Mendapatkan informasi itu, dirinya langsung membentuk tim dengan mengumpulkan anggota Polisi Kehutanan (Polhut) KPH VII Way Waya - Tangkit Tebak. 
"Merespons laporan masyarakat tersebut kita langsung berangkat dari kantor yang ada di Kotabumi menuju lokasi (Kampung Kotabatu Kecamatan Pubian, Lampung Tengah). Sampai disana informasi itu terus dikembangkan dan kita terus berkoordinasi dengan Polhut mobile Dinas Kehutanan Provinsi Lampung," katanya. 
Setelah target dan ciri-ciri dari informasi itu positif, lanjut Luluk, kemudian mobil tersebut dihentikan di Dusun Nyukang Sari, Kampung Nyukang Harjo, Lampung Tengah. Sebelumnya mobil itu juga telah kita lakukan pengintaian atau dibuntuti dari kampung Payung Mulya.

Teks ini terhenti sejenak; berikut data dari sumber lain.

One subsystem of 1290428.3 (emmamglass/Bacterial_Pathogens_GENRE_Database), a genome-scale metabolic model of Rickettsia prowazekii str. Breinl: 12 reactions and 12 genes.
The model file names no subsystems; reactions are grouped by the subsystem or pathway that their identifiers have in BiGG, VMH, KEGG or MetaCyc.

reaction | equation | compartment | EC | gene rule | PMID
5,10-Methylenetetrahydrofolate:glycine hydroxymethyltransferase | L-Serine + Tetrahydrofolate <=> Glycine + 5-10-Methylenetetrahydrofolate + H2O | cytosol | 2.1.2.1 | rpr:RP743 | -
5-aminolevulinate synthase | Glycine + H+ + Succinyl-CoA <=> 5-Aminolevulinate + CoA + CO2 | cytosol | 2.3.1.37 | rpr:RP841 | -
S-Aminomethyldihydrolipoylprotein:(6S)-Tetrahydrofolate Aminomethyltransferase (Ammonia-Forming) | S-Aminomethyldihydrolipoylprotein + Tetrahydrofolate <=> NH3 + 5-10-Methylenetetrahydrofolate + Dihydrolipolprotein | cytosol | 2.1.2.10 | hwa:HQ_3112A | -
dihydrolipoylprotein:NAD+ oxidoreductase | Dihydrolipolprotein + NAD <=> Lipoylprotein + NADH + H+ | cytosol | 1.8.1.4 | rpl:H375_7180 or rpo:MA1_02235 | -
O-Phospho-L-homoserine phospho-lyase (adding water) | O-Phospho-L-homoserine + H2O => L-Threonine + Phosphate | cytosol | 4.2.3.1, 4.2.99.2 | cft:CFF04554_1068 | -
L-serine dehydratase | L-Threonine => 2-Oxobutyrate + NH3 | cytosol | 4.3.1.19 | rpr:RP449 | -
Aspartate Kinase | L-Aspartate + ATP <=> 4-Phospho-L-aspartate + ADP | cytosol | 2.7.2.4 | rpr:RP753 | -
Aspartate-Semialdehyde Dehydrogenase | NADPH + H+ + 4-Phospho-L-aspartate <=> L-Aspartate4-semialdehyde + NADP + Phosphate | cytosol | 1.2.1.11 | kci:CKCE_0405 or rpr:RP316 | -
L-Serine Ammonia-Lyase | L-Serine => NH3 + Pyruvate | cytosol | 4.2.1.13, 4.3.1.17, 4.3.1.19 | rpr:RP449 | -
Creatine amidinohydrolase | Creatine + H2O => Urea + Sarcosine | cytosol | 3.5.3.3 | cfn:CFAL_02435 | -
Cdp-Diacylglycerol:L-Serine 3-Phosphatidyltransferase | L-Serine + CDP-diacylglycerol <=> ps_BS + CMP + H+ | cytosol | 2.7.8.8 | rpo:MA1_01175 | -
p-cumic alcohol:NAD+ oxidoreductase | H2O + NAD + Betaine aldehyde <=> BET + NADH + 2 H+ | cytosol | 1.2.1.8 | - | -

Subsystem: Glycine, serine and threonine metabolism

Saat diamankan mobil pick up warna hitam yang baknya ditutupi menggunakan terpal berwarna biru tersebut berisikan kayu jenis sonokeling yang berasal dari kawasan hutan lindung.

"Mengetahui mobilnya dihentikan petugas  tersangka (sopir) berhasil melompat dan melarikan diri, sempat terjadi kejar-kejaran, tetapi petugas kehilangan jejak," ujarnya.

Karena ditanggalkan pengemudinya, mobil pick up BE 1718 MK, diperiksa, didalamnya ditemukan kayu balok kaleng jenis sonokeling berjumlah 15 batang dengan ukuran panjang 2,5 meter.